Foi ai q o sol resolveu nos brindar c/ sua luz, iluminando os horizontes descortinados em meio ao arvoredo. Mas qdo a trilha parece nivelar e seguir sinuosa pela mata, eis q surge um novo desbarrancado a ser transposto, q nos forca a subir e descer abruptamente os metros sgtes. As 11:40 a trilha nivela e desce suave em definitivo, passando por amplos e largos colos de serra, ótimos p/ eventual pernoite, tds na cota dos 240m.
Aos poucos, nos aproximamos do imponente e caudaloso Rio da Fazenda, cujos rugidos em seus trechos mais encachoeirados já nos acompanhavam a um tempo. Por fim, na altura dos 150m a trilha torna-se um caminho batido e obvio, ladeado de muita vegetação marcada p/ fins científicos, sinal definitivo q estávamos próximos da civilização. Dito e feito, as 13:30 encontramos um casal de jovens pesquisadores confirmando isso, e 10min depois alcançamos o rio num trecho repleto de plácidos remansos, piscinões e pequenas cachus, onde tivemos merecido e demorado tchibum, fechando com chave de ouro nossa trip. Foi ai q reparamos q havíamos trazido a tiracolo imigrantes ilegais.. carrapatos!

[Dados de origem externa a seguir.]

Reactions with no subsystem in Campylobacter curvus (strain 525.92) (part 3 of 4)
Subsystem of Path2Models BMID000000141937, a genome-scale metabolic model of Campylobacter curvus (strain 525.92). It holds 542 reactions and 307 genes.

reaction | equation | compartment | EC | gene rule | PMID
MNXR61866_i | fatty acid anion + 1-alkyl-glycerone 3-phosphate <-> 1-acylglycerone 3-phosphate + fatty alcohol | intracellular | 2.5.1.26 | MetaCyc_GJ9P_1590_MONOMER | -
aldehyde:NADP+ oxidoreductase | H2O + aldehyde + NADP(+) <-> 2 H(+) + NADPH + fatty acid anion | intracellular | 1.2.1.4, 1.2.1.5 | MetaCyc_GJ9P_1267_MONOMER | -
MNXR22349_i | NADH(2-) + H2O <-> (6R)-6beta-hydroxy-1,4,5,6-tetrahydronicotinamide adenine dinucleotide | intracellular | - | - | -
MNXR22348_i | NADH(2-) + H2O <-> (6S)-6beta-hydroxy-1,4,5,6-tetrahydronicotinamide adenine dinucleotide | intracellular | - | - | -
MNXR62414_i | 2 H(+) + NADH(2-) + (2-trans-6-trans)-farnesoate <-> (2E,6E)-farnesal + H2O + NAD(+) | intracellular | 1.2.1.3 | - | -
MNXR22555_i | H2O + D-glyceraldehyde 3-phosphate + NAD(+) <-> 2 H(+) + NADH(2-) + 3-phospho-D-glycerate | intracellular | 1.2.1.3 | MetaCyc_GJ9P_926_MONOMER | -
MNXR24001_i | H2O + NAD(+) + 3-dimethylsulfoniopropionaldehyde <-> 2 H(+) + NADH(2-) + S,S-dimethyl-beta-propiothetin | intracellular | 1.2.1.3 | MetaCyc_GJ9P_926_MONOMER | -
MNXR64144_i | H2O + fatty aldehyde + NAD(+) <-> 2 H(+) + NADH(2-) + a 2,3,4-saturated fatty acid | intracellular | 1.2.1.- | - | -
MNXR61858_i | diphosphate(3-) + AMP + a 2,3,4-saturated fatty acyl CoA <-> CoA + ATP + a 2,3,4-saturated fatty acid | intracellular | 6.2.1.3 | MetaCyc_GJ9P_142_MONOMER or MetaCyc_GJ9P_1495_MONOMER | -
RXN66-479 | phytenal: C20H38O + NAD(+) + H2O <-> phytenate: C20H37O2 + NADH(2-) + 2 H(+) | intracellular | - | - | -
MNXR23934_i | H(+) + NADH(2-) + a trans-octadec-2-enoyl-[acp] <-> a stearoyl-[acp] + NAD(+) | intracellular | 1.3.1.9 | - | -
MNXR26379_i | 2 H(+) + NADH(2-) + urate <-> 9H-xanthine + H2O + NAD(+) | intracellular | 1.17.1.4 | - | -
MNXR37188_i | H(+) + NADH(2-) + keto-D-fructuronate <-> D-mannonate + NAD(+) | intracellular | 1.1.1.57 | - | -
MNXR23091_i | 2 H2O + L-1-piperideine-6-carboxylate + NAD(+) <-> H(+) + NADH(2-) + L-2-aminoadipate | intracellular | 1.2.1.- | MetaCyc_GJ9P_926_MONOMER | -
MNXR20704_i | H2O + octanal + NAD(+) <-> 2 H(+) + NADH(2-) + octanoate | intracellular | 1.2.1.3 | MetaCyc_GJ9P_1267_MONOMER | -
MNXR21503_i | H(+) + NADH(2-) + 3-dehydrocholate <-> isocholate + NAD(+) | intracellular | - | - | -
MNXR37199_i | H(+) + NADH(2-) + 2D-2,3,5/4,6-pentahydroxycyclohexanone <-> myo-inositol + NAD(+) | intracellular | 1.1.1.18 | MetaCyc_GJ9P_856_MONOMER | -
MNXR64215_i | H2O + 2 NAD(+) + UDP-N-acetyl-alpha-D-mannosamine <-> 3 H(+) + 2 NADH(2-) + UDP-N-acetyl-beta-D-mannosaminouronate | intracellular | 1.1.1.- | MetaCyc_GJ9P_434_MONOMER | -
MNXR56888_i | H(+) + UDP + beta-D-ManNAcA-(1->4)-alpha-D-GlcNAc-1-diphospho-ditrans,octacis-undecaprenol <-> N-acetyl-D-glucosaminyldiphospho-ditrans,octacis-undecaprenol + UDP-N-acetyl-beta-D-mannosaminouronate | intracellular | 2.4.1.180 | - | -
UDP-N-acetyl-D-glucosamine:undecaprenyl-phosphate N-acetyl-D-glucosamine phosphotransferase | UDP-N-acetyl-alpha-D-glucosamine(2-) + ditrans,octacis-undecaprenyl phosphate <-> N-acetyl-D-glucosaminyldiphospho-ditrans,octacis-undecaprenol + UMP(2-) | intracellular | 2.7.8.33 | - | -
RXN-14025 | UMP(2-) + H2O <-> uridine + phosphate | intracellular | - | MetaCyc_GJ9P_1743_MONOMER | -
MNXR6175_i | H2O + uridine <-> uracil + aldehydo-D-ribose | intracellular | 3.2.2.3 | - | -
MNXR24255_i | beta-D-ribose <-> aldehydo-D-ribose | intracellular | - | - | -
MNXR20082_i | H2O + adenosine <-> adenine + aldehydo-D-ribose | intracellular | 3.2.2.7 | - | -
MNXR5507_i | H2O + cytidine <-> aldehydo-D-ribose + cytosine | intracellular | 3.2.2.- | - | -
MNXR21667_i | 5'-chloro-5'-deoxyadenosine + phosphate <-> 5-chloro-5-deoxyribose 1-phosphate + adenine | intracellular | 2.4.2.1 | MetaCyc_GJ9P_59_MONOMER or MetaCyc_GJ9P_1207_MONOMER or MetaCyc_GJ9P_1852_MONOMER | -
MNXR21687_i | 5'-deoxy-5'-fluoroadenosine + phosphate <-> 5-fluoro-5-deoxy-D-ribose-1-phosphate + adenine | intracellular | 2.4.2.1 | MetaCyc_GJ9P_59_MONOMER or MetaCyc_GJ9P_1207_MONOMER or MetaCyc_GJ9P_1852_MONOMER | -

Revigorados, continuamos o restante da pernada na total descontração, desimpedidamente. Após uma pequena represinha ladeada por pés-de-jaca, a trilha deu lugar a uma pequena estrada, q por sua vez caiu na simpática "Casa de Farinha", antigo engenho de cana e álcool transformado em engenho de farinha de mandioca, utilizado pela comunidade caiçara no entorno do pq, localizado no sertão da praia da Fazenda, sede do Núcleo Picinguaba em sp. Pausa p/ cliques e compra de farinha torrada fresquinha c/ seu Pedro, um velho caboclo q apenas endossou q a picada estava em total descaso. "Esse caminho já ninguém mais usa pq o povo daqui prefere pegar ônibus! Mas as vezes aparecem alguns 'esportistas' q chegam ate a metade e voltam!" disse ele, surpreso ao saber q vínhamos do outro lado da serra por um caminho q nem ele mais percorria.
Os 4km de estrada de terra sgtes passaram desapercebidos, ate q chegamos no pto de bus às margens da Rio-Santos, as 16hrs. O coletivo não tardou em passar e logo nos deixou na divisa, em Camburi, onde imediatamente tomamos o outro q nos deixou na rodoviária de Paraty, as 16:45. Lá aguardamos a Marina, Rê e Rafa, q foram ao Corisco buscar os veículos, retornando apenas às 18:30, onde finalmente comemoramos num boteco o sucesso de nossa bela empreitada. Nos despedimos emocionadamente, prometendo futuros perrengues e cada carro voltou p/ Terra da Garoa c/ seus respectivos passageiros, onde chegamos por volta de meia-noite.
 
Chegamos moídos, picados, cansados e ralados. Mas e daí? Melhor de td eram as emoções ainda frescas - à flor da pele até -  daquela trip num local paradoxalmente tão próximo de um gde e conhecido centro urbano, mas igualmente tão inóspito e selvagem. Um local onde fazia muito tempo q as bromélias não sentiam presença humana. Bem, depois de tanto tempo abandonada, espera-se q mais "esportistas" retomem a trilha do Corisco. Mas não só pelo prazer do desafio em palmilhar caminhos menos conhecidos, e sim p/ ajudar a preservar e manter um pedaço esquecido de nossa historia. E assim, fazer c/ q esta antiga vereda torne a ouvir pegadas castigando seu chão úmido por mais e mais tempo.